The closing mechanics are typically straightforward; however, the parties should consider some basic practicalities to ensure each party remains in compliance with its obligations:

  • Do I need to provide notice to the other party regarding the place where closing documents should be delivered?
  • Are originals of closing documents required?
  • Is the land titles office open and has the process for delivering documents for registration and receiving confirmation of registration changed?

What are the risks of non-performance (i.e., failure to deliver documents when required; failure to provide access for a property inspection; failure to tender closing documents and purchase price)?

Agreements of purchase and sale will not typically define specific events of default other than a party’s failure to close. In that case, it is important to determine what remedies are specified:

  • Does the agreement provide for specific performance or are damages the only remedy?
  • Are there any limits on damages (i.e., limited to the amount of the deposit)?
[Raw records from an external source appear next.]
Organism: Pseudomonas indica. Proteins placed by automatic annotation (unreviewed entries).

Sub-pathway: N-carbamoylputrescine from agmatine
Step 1 of 1: agmatine deiminase (EC 3.5.3.12). Genes: aguA (SAMN05216186_11359, A0A1G9GKS4)
  agmatine + H2O = N-carbamoylputrescine + NH4(+) [RHEA:18037]

Pathway: putrescine biosynthesis via agmatine pathway (amine and polyamine biosynthesis) in Pseudomonas indica.
RNA biosynthesis > transcriptional regulation > C2C2 transcription factor superfamily > transcription factor (BBX-DBB)
Spirodela polyrhiza, MapMan bin assignment (MapMan store resource 545)

Identifier: 15.5.1.1
Parent terms: is a RNA biosynthesis > transcriptional regulation > C2C2 transcription factor superfamily

Genes assigned to this bin (6):
- spipo0g0081900
- spipo11g0023500
- spipo17g0014200
- spipo19g0001500
- spipo4g0071400
- spipo8g0051900
MapMan bin: Cytoskeleton organisation > microfilament network > actin polymerisation
Species: Daucus carota
Database: MapMan bin assignment (PLAZA 5.0)
Identifier: 20.2.2
Parent terms: is a Cytoskeleton organisation > microfilament network
Child terms with annotated genes: Cytoskeleton organisation > microfilament network > actin polymerisation > Arp2/3 actin polymerization initiation complex (9); Cytoskeleton organisation > microfilament network > actin polymerisation > SCAR/WAVE ARP2/3-activating complex (13); Cytoskeleton organisation > microfilament network > actin polymerisation > profilin actin nucleation protein (6); Cytoskeleton organisation > microfilament network > actin polymerisation > fimbrin actin-crosslinking factor (9); Cytoskeleton organisation > microfilament network > actin polymerisation > villin actin-crosslinking factor (6); Cytoskeleton organisation > microfilament network > actin polymerisation > formin actin filament elongation factor activities (23); Cytoskeleton organisation > microfilament network > actin polymerisation > actin capping protein heterodimer (2); Cytoskeleton organisation > microfilament network > actin polymerisation > actin-depolymerizing factor (ADF) (12)

Cytoskeleton organisation > microfilament network > actin polymerisation > Arp2/3 actin polymerization initiation complex (9):
- DCAR_024283
- DCAR_000952
- DCAR_007034
- DCAR_004367
- DCAR_031171
- DCAR_013571
- DCAR_026626
- DCAR_009333
- DCAR_007770

Cytoskeleton organisation > microfilament network > actin polymerisation > SCAR/WAVE ARP2/3-activating complex (13):
DCAR_003775, DCAR_005219, DCAR_005524, DCAR_006512, DCAR_006955, DCAR_008944, DCAR_010594, DCAR_012066, DCAR_020334, DCAR_023989, DCAR_028000, DCAR_028001, DCAR_028895

Cytoskeleton organisation > microfilament network > actin polymerisation > profilin actin nucleation protein (6):
DCAR_004459, DCAR_007590, DCAR_024709, DCAR_026365, DCAR_028648, DCAR_031381

Cytoskeleton organisation > microfilament network > actin polymerisation > fimbrin actin-crosslinking factor (9):
DCAR_013203, DCAR_022597, DCAR_010031, DCAR_012910, DCAR_019720, DCAR_021491, DCAR_018620, DCAR_021118, DCAR_009886

Cytoskeleton organisation > microfilament network > actin polymerisation > villin actin-crosslinking factor (6):
DCAR_009062, DCAR_009921, DCAR_014688, DCAR_017988, DCAR_020136, DCAR_020493

Cytoskeleton organisation > microfilament network > actin polymerisation > formin actin filament elongation factor activities (23):
DCAR_023777, DCAR_008680, DCAR_021515, DCAR_025793, DCAR_022856, DCAR_026567, DCAR_002197, DCAR_032304, DCAR_032308, DCAR_022145, DCAR_000397, DCAR_017905, DCAR_012962, DCAR_024509, DCAR_021551, DCAR_026034, DCAR_012708, DCAR_016584, DCAR_009694, DCAR_003350, DCAR_014813, DCAR_001943, DCAR_021198

Cytoskeleton organisation > microfilament network > actin polymerisation > actin capping protein heterodimer (2):
DCAR_003356 DCAR_019977

Cytoskeleton organisation > microfilament network > actin polymerisation > actin-depolymerizing factor (ADF) (12):
DCAR_010944, DCAR_014837, DCAR_019164, DCAR_020244, DCAR_005309, DCAR_020853, DCAR_032002, DCAR_003160, DCAR_012545, DCAR_018479, DCAR_015200, DCAR_005999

Tips for dealing with upcoming closings during the pandemic and the social distancing measures

Original documents 

Certain documents will require wet-ink signatures (signed originals), including any documents that must be submitted to the Alberta land titles office and most bank financing documents. Confirm as early as possible in the process which documents will require wet-ink signatures and arrange for times when the signatories can sign and deliver them.

Affidavits 

Some closing documents must be executed under corporate seal or be witnessed with supporting affidavits sworn. Ministerial order No. SA:008/2020 was issued and modifies the attestation requirements to permit two-way video conferencing for affidavits. The wording of affidavits will need to be modified to allow for this. Please click here for a copy of the ministerial order, which includes a sample of the required wording. 

Title insurance 

Title insurance may be a suitable option to address certain matters, such as any registration gap, encroachment issues, the lack of a real property report or missing or unavailable government responses regarding due diligence. Note that most title insurers will require at a minimum a title search that is less than 30 days old.

Third-party deliverables 

Request third-party documents as early as possible and follow up often.